# [Source material]

Reactions with no subsystem in Cryptococcus neoformans (part 1 of 2)
Subsystem of Cryptococcus neoformans var. grubii H99 (sysyboom/iCNG99), a genome-scale metabolic model of Cryptococcus neoformans. It holds 223 reactions and 172 genes.

1. ferrocytochrome-c:oxygen oxidoreductase, EC 1.7.2.1, 7.1.1.9
   Oxygen [mitochondria] + 8 H+ [mitochondria] + 4 Ferrocytochrome c [mitochondria] → 2 H2O [mitochondria] + 4 H+ [cytoplasm] + 4 Ferricytochrome c [mitochondria]
   Genes: CNAG_09004 or CNAG_09012 or CNAG_09009
   Note: homology;merlin

2. Oxygen + 4 Ferrocytochrome c2 => 4 Ferricytochrome c2 + 2 H2O, EC 7.1.1.9, 1.7.2.1
   Oxygen + 4 H+ + 4 Ferrocytochrome c2 → 2 H2O + 4 Ferricytochrome c2  (cytoplasm)
   Genes: CNAG_09004

3. Tetradecanoyl-CoA + N-Terminal-glycyl-[protein] => CoA + N-Terminal-N-tetradecanoylglycyl-[protein], EC 2.3.1.97
   Tetradecanoyl-CoA + N-Terminal-glycyl-[protein] → N-Terminal-N-tetradecanoylglycyl-[protein] + CoA  (cytoplasm)
   Genes: CNAG_07926

4. Tetradecanoyl-CoA + N-Terminal-glycyl-[protein] => CoA + N-Terminal-N-tetradecanoylglycyl-[protein], EC 2.3.1.97
   Tetradecanoyl-CoA + N-Terminal-glycyl-[protein] → N-Terminal-N-tetradecanoylglycyl-[protein] + CoA  (nucleus)
   Genes: CNAG_07926

5. 2-dehydro-L-idonate:NADP+ 5-oxidoreductase, EC 1.1.1.274, 1.1.1.346
   NADPH + H+ + 2,5-Didehydro-D-gluconate → NADP+ + 2-Dehydro-L-idonate  (cytoplasm)
   Genes: CNAG_07801 or CNAG_01615

6. all-trans-pentaprenyl-diphosphate diphosphate-lyase (cyclizing, ophiobolin-F-forming), EC 4.2.3.145
   H2O + all-trans-Pentaprenyl diphosphate → Ophiobolin F + H+ + Diphosphate  (cytoplasm)
   Genes: CNAG_07780

7. all-trans-pentaprenyl-diphosphate diphosphate-lyase (cyclizing, ophiobolin-F-forming), EC 4.2.3.145
   H2O + all-trans-Pentaprenyl diphosphate → Ophiobolin F + H+ + Diphosphate  (nucleus)
   Genes: CNAG_07780

8. squalene synthase, EC 2.5.1.21
   2 trans,trans-Farnesyl diphosphate + NADPH → Squalene + NADP+ + H+ + 2 Diphosphate  (cytoplasm)
   Genes: CNAG_07510
   Note: homology;annotation;merlin

9. adenosine-3',5'-bisphosphate 3'-phosphohydrolase, EC 3.1.3.7, 3.1.3.97
   H2O + Adenosine 3',5'-bisphosphate → Orthophosphate + AMP  (cytoplasm)
   Genes: CNAG_07354
   Note: homology;annotation

10. Dihydrolipoamide:NAD+ oxidoreductase, EC 1.8.1.4
   NAD+ + Dihydrolipoamide → NADH + Lipoamide + 2 H+  (mitochondria)
   Genes: CNAG_07004
   Note: homology;annotation

11. cellobiose glucohydrolase, EC 3.2.1.21
   H2O + Cellobiose → 2 beta-D-Glucose  (cytoplasm)
   Genes: CNAG_06985 or CNAG_02588 or CNAG_07600 or CNAG_06936 or CNAG_07707 or CNAG_05369 or CNAG_06931
   Note: homology;annotation

12. Cyanoglycoside glucohydrolase, EC 3.2.1.21
   H2O + Cyanoglycoside ⇌ D-Glucose + Cyanohydrin  (cytoplasm)
   Genes: CNAG_06985 or CNAG_02588 or CNAG_07600 or CNAG_06936 or CNAG_07707 or CNAG_05369 or CNAG_06931
   Note: homology;annotation

13. cellobiose glucohydrolase, EC 3.2.1.21
   H2O + Cellobiose → 2 beta-D-Glucose  (extracellular)
   Genes: CNAG_06985 or CNAG_02588 or CNAG_07600 or CNAG_06936 or CNAG_07707 or CNAG_05369 or CNAG_06931
   Note: homology;annotation

14. Cyanoglycoside glucohydrolase, EC 3.2.1.21
   H2O + Cyanoglycoside ⇌ D-Glucose + Cyanohydrin  (extracellular)
   Genes: CNAG_06985 or CNAG_02588 or CNAG_07600 or CNAG_06936 or CNAG_07707 or CNAG_05369 or CNAG_06931
   Note: homology;annotation

15. cellobiose glucohydrolase, EC 3.2.1.21
   H2O + Cellobiose → 2 beta-D-Glucose  (nucleus)
   Genes: CNAG_06985 or CNAG_02588 or CNAG_07600 or CNAG_06936 or CNAG_07707 or CNAG_05369 or CNAG_06931
   Note: homology;annotation

16. Cyanoglycoside glucohydrolase, EC 3.2.1.21
   H2O + Cyanoglycoside ⇌ D-Glucose + Cyanohydrin  (nucleus)
   Genes: CNAG_06985 or CNAG_02588 or CNAG_07600 or CNAG_06936 or CNAG_07707 or CNAG_05369 or CNAG_06931
   Note: homology;annotation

# [What to work on]
What you return should match the data character for character.

# [Task answer]
Reactions with no subsystem in Cryptococcus neoformans (part 1 of 2)
Subsystem of Cryptococcus neoformans var. grubii H99 (sysyboom/iCNG99), a genome-scale metabolic model of Cryptococcus neoformans. It holds 223 reactions and 172 genes.

1. ferrocytochrome-c:oxygen oxidoreductase, EC 1.7.2.1, 7.1.1.9
   Oxygen [mitochondria] + 8 H+ [mitochondria] + 4 Ferrocytochrome c [mitochondria] → 2 H2O [mitochondria] + 4 H+ [cytoplasm] + 4 Ferricytochrome c [mitochondria]
   Genes: CNAG_09004 or CNAG_09012 or CNAG_09009
   Note: homology;merlin

2. Oxygen + 4 Ferrocytochrome c2 => 4 Ferricytochrome c2 + 2 H2O, EC 7.1.1.9, 1.7.2.1
   Oxygen + 4 H+ + 4 Ferrocytochrome c2 → 2 H2O + 4 Ferricytochrome c2  (cytoplasm)
   Genes: CNAG_09004

3. Tetradecanoyl-CoA + N-Terminal-glycyl-[protein] => CoA + N-Terminal-N-tetradecanoylglycyl-[protein], EC 2.3.1.97
   Tetradecanoyl-CoA + N-Terminal-glycyl-[protein] → N-Terminal-N-tetradecanoylglycyl-[protein] + CoA  (cytoplasm)
   Genes: CNAG_07926

4. Tetradecanoyl-CoA + N-Terminal-glycyl-[protein] => CoA + N-Terminal-N-tetradecanoylglycyl-[protein], EC 2.3.1.97
   Tetradecanoyl-CoA + N-Terminal-glycyl-[protein] → N-Terminal-N-tetradecanoylglycyl-[protein] + CoA  (nucleus)
   Genes: CNAG_07926

5. 2-dehydro-L-idonate:NADP+ 5-oxidoreductase, EC 1.1.1.274, 1.1.1.346
   NADPH + H+ + 2,5-Didehydro-D-gluconate → NADP+ + 2-Dehydro-L-idonate  (cytoplasm)
   Genes: CNAG_07801 or CNAG_01615

6. all-trans-pentaprenyl-diphosphate diphosphate-lyase (cyclizing, ophiobolin-F-forming), EC 4.2.3.145
   H2O + all-trans-Pentaprenyl diphosphate → Ophiobolin F + H+ + Diphosphate  (cytoplasm)
   Genes: CNAG_07780

7. all-trans-pentaprenyl-diphosphate diphosphate-lyase (cyclizing, ophiobolin-F-forming), EC 4.2.3.145
   H2O + all-trans-Pentaprenyl diphosphate → Ophiobolin F + H+ + Diphosphate  (nucleus)
   Genes: CNAG_07780

8. squalene synthase, EC 2.5.1.21
   2 trans,trans-Farnesyl diphosphate + NADPH → Squalene + NADP+ + H+ + 2 Diphosphate  (cytoplasm)
   Genes: CNAG_07510
   Note: homology;annotation;merlin

9. adenosine-3',5'-bisphosphate 3'-phosphohydrolase, EC 3.1.3.7, 3.1.3.97
   H2O + Adenosine 3',5'-bisphosphate → Orthophosphate + AMP  (cytoplasm)
   Genes: CNAG_07354
   Note: homology;annotation

10. Dihydrolipoamide:NAD+ oxidoreductase, EC 1.8.1.4
   NAD+ + Dihydrolipoamide → NADH + Lipoamide + 2 H+  (mitochondria)
   Genes: CNAG_07004
   Note: homology;annotation

11. cellobiose glucohydrolase, EC 3.2.1.21
   H2O + Cellobiose → 2 beta-D-Glucose  (cytoplasm)
   Genes: CNAG_06985 or CNAG_02588 or CNAG_07600 or CNAG_06936 or CNAG_07707 or CNAG_05369 or CNAG_06931
   Note: homology;annotation

12. Cyanoglycoside glucohydrolase, EC 3.2.1.21
   H2O + Cyanoglycoside ⇌ D-Glucose + Cyanohydrin  (cytoplasm)
   Genes: CNAG_06985 or CNAG_02588 or CNAG_07600 or CNAG_06936 or CNAG_07707 or CNAG_05369 or CNAG_06931
   Note: homology;annotation

13. cellobiose glucohydrolase, EC 3.2.1.21
   H2O + Cellobiose → 2 beta-D-Glucose  (extracellular)
   Genes: CNAG_06985 or CNAG_02588 or CNAG_07600 or CNAG_06936 or CNAG_07707 or CNAG_05369 or CNAG_06931
   Note: homology;annotation

14. Cyanoglycoside glucohydrolase, EC 3.2.1.21
   H2O + Cyanoglycoside ⇌ D-Glucose + Cyanohydrin  (extracellular)
   Genes: CNAG_06985 or CNAG_02588 or CNAG_07600 or CNAG_06936 or CNAG_07707 or CNAG_05369 or CNAG_06931
   Note: homology;annotation

15. cellobiose glucohydrolase, EC 3.2.1.21
   H2O + Cellobiose → 2 beta-D-Glucose  (nucleus)
   Genes: CNAG_06985 or CNAG_02588 or CNAG_07600 or CNAG_06936 or CNAG_07707 or CNAG_05369 or CNAG_06931
   Note: homology;annotation

16. Cyanoglycoside glucohydrolase, EC 3.2.1.21
   H2O + Cyanoglycoside ⇌ D-Glucose + Cyanohydrin  (nucleus)
   Genes: CNAG_06985 or CNAG_02588 or CNAG_07600 or CNAG_06936 or CNAG_07707 or CNAG_05369 or CNAG_06931
   Note: homology;annotation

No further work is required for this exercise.